ecModel (SysBioChalmers/EnzymeConstrained_humanModels): Reactions with no subsystem (part 5 of 5)
Organism: Homo sapiens
2024 reactions and 2024 genes.

- => prot_Q9BQG2 in the extracellular. prot_Q9BQG2_exchange, encoded by NUDT12.
- => prot_Q9BQI3 in the extracellular. prot_Q9BQI3_exchange, encoded by EIF2AK1.
- => prot_Q9BQK8 in the extracellular. prot_Q9BQK8_exchange, encoded by LPIN3.
- => prot_Q9BR01 in the extracellular. prot_Q9BR01_exchange, encoded by SULT4A1.
- => prot_Q9BRB3 in the extracellular. prot_Q9BRB3_exchange, encoded by PIGQ.
- => prot_Q9BRC7 in the extracellular. prot_Q9BRC7_exchange, encoded by PLCD4.
- => prot_Q9BRR6 in the extracellular. prot_Q9BRR6_exchange, encoded by ADPGK.
- => prot_Q9BRS2 in the extracellular. prot_Q9BRS2_exchange, encoded by RIOK1.
- => prot_Q9BSD7 in the extracellular. prot_Q9BSD7_exchange, encoded by NTPCR.
- => prot_Q9BSE5 in the extracellular. prot_Q9BSE5_exchange, encoded by AGMAT.
- => prot_Q9BT22 in the extracellular. prot_Q9BT22_exchange, encoded by ALG1.
- => prot_Q9BT40 in the extracellular. prot_Q9BT40_exchange, encoded by INPP5K.
- => prot_Q9BT43 in the extracellular. prot_Q9BT43_exchange, encoded by POLR3GL.
- => prot_Q9BTE0 in the extracellular. prot_Q9BTE0_exchange, encoded by NAT9.
- => prot_Q9BTU6 in the extracellular. prot_Q9BTU6_exchange, encoded by PI4K2A.
- => prot_Q9BTY2 in the extracellular. prot_Q9BTY2_exchange, encoded by FUCA2.
- => prot_Q9BTZ2 in the extracellular. prot_Q9BTZ2_exchange, encoded by DHRS4.
- => prot_Q9BU02 in the extracellular. prot_Q9BU02_exchange, encoded by THTPA.
- => prot_Q9BUB5 in the extracellular. prot_Q9BUB5_exchange, encoded by MKNK1.
- => prot_Q9BUI4 in the extracellular. prot_Q9BUI4_exchange, encoded by POLR3C.
- => prot_Q9BUM1 in the extracellular. prot_Q9BUM1_exchange, encoded by G6PC3.
- => prot_Q9BUP3 in the extracellular. prot_Q9BUP3_exchange, encoded by HTATIP2.
- => prot_Q9BUT1 in the extracellular. prot_Q9BUT1_exchange, encoded by BDH2.
- => prot_Q9BV10 in the extracellular. prot_Q9BV10_exchange, encoded by ALG12.
- => prot_Q9BV20 in the extracellular. prot_Q9BV20_exchange, encoded by MRI1.
- => prot_Q9BV23 in the extracellular. prot_Q9BV23_exchange, encoded by ABHD6.
- => prot_Q9BV57 in the extracellular. prot_Q9BV57_exchange, encoded by ADI1.
- => prot_Q9BV79 in the extracellular. prot_Q9BV79_exchange, encoded by MECR.
- => prot_Q9BVG9 in the extracellular. prot_Q9BVG9_exchange, encoded by PTDSS2.
- => prot_Q9BVH7 in the extracellular. prot_Q9BVH7_exchange, encoded by ST6GALNAC5.
- => prot_Q9BVJ7 in the extracellular. prot_Q9BVJ7_exchange, encoded by DUSP23.
- => prot_Q9BVK2 in the extracellular. prot_Q9BVK2_exchange, encoded by ALG8.
- => prot_Q9BVL2 in the extracellular. prot_Q9BVL2_exchange, encoded by NUP58.
- => prot_Q9BVM4 in the extracellular. prot_Q9BVM4_exchange, encoded by GGACT.
- => prot_Q9BVS4 in the extracellular. prot_Q9BVS4_exchange, encoded by RIOK2.
- => prot_Q9BW27 in the extracellular. prot_Q9BW27_exchange, encoded by NUP85.
- => prot_Q9BW60 in the extracellular. prot_Q9BW60_exchange, encoded by ELOVL1.
- => prot_Q9BW72 in the extracellular. prot_Q9BW72_exchange, encoded by HIGD2A.
- => prot_Q9BW91 in the extracellular. prot_Q9BW91_exchange, encoded by NUDT9.
- => prot_Q9BWD1 in the extracellular. prot_Q9BWD1_exchange, encoded by ACAT2.
- => prot_Q9BWT3 in the extracellular. prot_Q9BWT3_exchange, encoded by PAPOLG.
- => prot_Q9BWU1 in the extracellular. prot_Q9BWU1_exchange, encoded by CDK19.
- => prot_Q9BX95 in the extracellular. prot_Q9BX95_exchange, encoded by SGPP1.
- => prot_Q9BXA6 in the extracellular. prot_Q9BXA6_exchange, encoded by TSSK6.
- => prot_Q9BXM7 in the extracellular. prot_Q9BXM7_exchange, encoded by PINK1.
◆ ◆ ◆ ◆
EXERCISE GOAL
Exactly the lines from the one containing "- => prot_Q9BVH7" to the final line of the data, both included, should be printed, and nothing more.

OUTPUT OF THE EXERCISE
- => prot_Q9BVH7 in the extracellular. prot_Q9BVH7_exchange, encoded by ST6GALNAC5.
- => prot_Q9BVJ7 in the extracellular. prot_Q9BVJ7_exchange, encoded by DUSP23.
- => prot_Q9BVK2 in the extracellular. prot_Q9BVK2_exchange, encoded by ALG8.
- => prot_Q9BVL2 in the extracellular. prot_Q9BVL2_exchange, encoded by NUP58.
- => prot_Q9BVM4 in the extracellular. prot_Q9BVM4_exchange, encoded by GGACT.
- => prot_Q9BVS4 in the extracellular. prot_Q9BVS4_exchange, encoded by RIOK2.
- => prot_Q9BW27 in the extracellular. prot_Q9BW27_exchange, encoded by NUP85.
- => prot_Q9BW60 in the extracellular. prot_Q9BW60_exchange, encoded by ELOVL1.
- => prot_Q9BW72 in the extracellular. prot_Q9BW72_exchange, encoded by HIGD2A.
- => prot_Q9BW91 in the extracellular. prot_Q9BW91_exchange, encoded by NUDT9.
- => prot_Q9BWD1 in the extracellular. prot_Q9BWD1_exchange, encoded by ACAT2.
- => prot_Q9BWT3 in the extracellular. prot_Q9BWT3_exchange, encoded by PAPOLG.
- => prot_Q9BWU1 in the extracellular. prot_Q9BWU1_exchange, encoded by CDK19.
- => prot_Q9BX95 in the extracellular. prot_Q9BX95_exchange, encoded by SGPP1.
- => prot_Q9BXA6 in the extracellular. prot_Q9BXA6_exchange, encoded by TSSK6.
- => prot_Q9BXM7 in the extracellular. prot_Q9BXM7_exchange, encoded by PINK1.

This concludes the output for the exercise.